◆ Exercise
Exact reproduction is needed for the lines from the one with "2 Phosphatidylglycerol (13-methyltetradecanoyl, iso-C15)" to the end of the listing below, and for no other lines.
########
10. hexadecanoyl-ACP[acyl-carrier-protein] transferase (PMTCOATA), EC 2.3.1.180
   CoA + Palmitoyl-ACP (n-C16:0ACP) ⇌ acyl carrier protein + Palmitoyl-CoA (n-C16:0CoA)  (cytosol)
   Genes: NN50_RS02785
   MetaNetX MNXR78083

11. stearyl-ACP[acyl-carrier-protein] transferase (STCOATA), EC 2.3.1.180
   CoA + Octadecanoyl-ACP (n-C18:0ACP) ⇌ acyl carrier protein + Stearoyl-CoA (n-C18:0CoA)  (cytosol)
   Genes: NN50_RS02785
   MetaNetX MNXR53368

12. tetradecanoyl-ACP[acyl-carrier-protein] transferase (TDCOATA), EC 2.3.1.180
   CoA + Myristoyl-ACP (n-C14:0ACP) ⇌ acyl carrier protein + Tetradecanoyl-CoA (n-C14:0CoA)  (cytosol)
   Genes: NN50_RS02785
   MetaNetX MNXR53366

13. myristoyl-1-acylglycerol-3-phosphate O-acyltransferase (ACOAAGPAT140), EC 2.3.1.51
   1-tetradecanoyl-sn-glycerol 3-phosphate + Tetradecanoyl-CoA (n-C14:0CoA) → CoA + 1,2-ditetradecanoyl-sn-glycerol 3-phosphate  (cytosol)
   Genes: NN50_RS07025
   MetaNetX MNXR94333

14. CDP-diacylglycerol synthetase (n-C14:0) (DASYN140), EC 2.7.7.41
   CTP + H+ + 1,2-ditetradecanoyl-sn-glycerol 3-phosphate → CDP-1,2-ditetradecanoylglycerol + Diphosphate  (cytosol)
   Genes: NN50_RS10855
   MetaNetX MNXR82152

15. Phosphatidylglycerol synthase (n-C14:0) (PGSA140), EC 2.7.8.5
   CDP-1,2-ditetradecanoylglycerol + Glycerol 3-phosphate → CMP + H+ + Phosphatidylglycerophosphate (ditetradecanoyl, n-C14:0)  (cytosol)
   Genes: NN50_RS10745
   MetaNetX MNXR69693

16. stearoyl-1-acylglycerol-3-phosphate O-acyltransferase (ACOAAGPAT180), EC 2.3.1.51
   1-octadecanoyl-sn-glycerol 3-phosphate + Stearoyl-CoA (n-C18:0CoA) → CoA + 1,2-dioctadecanoyl-sn-glycerol 3-phosphate  (cytosol)
   Genes: NN50_RS07025
   MetaNetX MNXR94334

17. CDP-diacylglycerol synthetase (n-C18:0) (DASYN180), EC 2.7.7.41
   CTP + H+ + 1,2-dioctadecanoyl-sn-glycerol 3-phosphate → CDP-1,2-dioctadecanoylglycerol + Diphosphate  (cytosol)
   Genes: NN50_RS10855
   MetaNetX MNXR82154

18. Phosphatidylglycerol synthase (n-C18:0) (PGSA180), EC 2.7.8.5
   CDP-1,2-dioctadecanoylglycerol + Glycerol 3-phosphate → CMP + H+ + Phosphatidylglycerophosphate (dioctadecanoyl, n-C18:0)  (cytosol)
   Genes: NN50_RS10745
   MetaNetX MNXR69698

19. phosphatidylglycerol phosphate phosphatase (n-C18:0) (PGPP180), EC 3.1.3.27
   H2O + Phosphatidylglycerophosphate (dioctadecanoyl, n-C18:0) → Phosphatidylglycerol (dioctadecanoyl, n-C18:0) + phosphate  (cytosol)
   MetaNetX MNXR69686

20. stearoyl-cardiolipin synthase (CLPNS180), EC 2.7.8.-
   2 Phosphatidylglycerol (dioctadecanoyl, n-C18:0) ⇌ cardiolipin (tetraoctadecanoyl, n-C18:0) + Glycerol  (cytosol)
   Genes: NN50_RS01890 or NN50_RS10500
   MetaNetX MNXR80555

21. myristoyl-cardiolipin synthase (CLPNS140), EC 2.7.8.-
   2 Phosphatidylglycerol (ditetradecanoyl, n-C14:0) ⇌ cardiolipin (tetratetradecanoyl, n-C14:0) + Glycerol  (cytosol)
   Genes: NN50_RS10500 or NN50_RS01890
   MetaNetX MNXR94338

22. palmitoyl-cardiolipin synthase (CLPNS160), EC 2.7.8.-
   2 Phosphatidylglycerol (dihexadecanoyl, n-C16:0) ⇌ cardiolipin (tetrahexadecanoyl, n-C16:0) + Glycerol  (cytosol)
   Genes: NN50_RS10500 or NN50_RS01890
   MetaNetX MNXR80553

23. anteisopentadecanoyl-cardiolipin synthase (CLPNSAI15), EC 2.7.8.-
   2 Phosphatidylglycerol (12-methyl-tetradecanoyl, anteiso-C15) ⇌ cardiolipin (12-methyl-tetradecanoyl, anteiso-C15) + Glycerol  (cytosol)
   Genes: NN50_RS01890 or NN50_RS10500
   MetaNetX MNXR80560

24. anteisoheptadecanoyl-cardiolipin synthase (CLPNSAI17), EC 2.7.8.-
   2 Phosphatidylglycerol (14-methyl-hexadecanoyl, anteiso-C17) ⇌ cardiolipin (14-methyl-hexadecanoyl, anteiso-C17) + Glycerol  (cytosol)
   Genes: NN50_RS10500 or NN50_RS01890
   MetaNetX MNXR80557

25. isotetradecanoyl-cardiolipin synthase (CLPNSI14), EC 2.7.8.-
   2 Phosphatidylglycerol (12-methyltridecanoyl, iso-C14) ⇌ cardiolipin (12-methyl-tridecanoyl, iso-C14) + Glycerol  (cytosol)
   Genes: NN50_RS01890 or NN50_RS10500
   MetaNetX MNXR80558

26. isopentadecanoyl-cardiolipin synthase (CLPNSI15), EC 2.7.8.-
   2 Phosphatidylglycerol (13-methyltetradecanoyl, iso-C15) ⇌ cardiolipin (13-methyl-tetradecanoyl, iso-C15) + Glycerol  (cytosol)
   Genes: NN50_RS10500 or NN50_RS01890
   MetaNetX MNXR80559

27. isohexadecanoyl-cardiolipin synthase (CLPNSI16), EC 2.7.8.-
   2 Phosphatidylglycerol (14-methylpentadecanoyl, iso-C16) ⇌ cardiolipin (14-methyl-pentadecanoyl, iso-C16) + Glycerol  (cytosol)
   Genes: NN50_RS01890 or NN50_RS10500
   MetaNetX MNXR80561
########
◆ Response to this exercise
   2 Phosphatidylglycerol (13-methyltetradecanoyl, iso-C15) ⇌ cardiolipin (13-methyl-tetradecanoyl, iso-C15) + Glycerol  (cytosol)
   Genes: NN50_RS10500 or NN50_RS01890
   MetaNetX MNXR80559

27. isohexadecanoyl-cardiolipin synthase (CLPNSI16), EC 2.7.8.-
   2 Phosphatidylglycerol (14-methylpentadecanoyl, iso-C16) ⇌ cardiolipin (14-methyl-pentadecanoyl, iso-C16) + Glycerol  (cytosol)
   Genes: NN50_RS01890 or NN50_RS10500
   MetaNetX MNXR80561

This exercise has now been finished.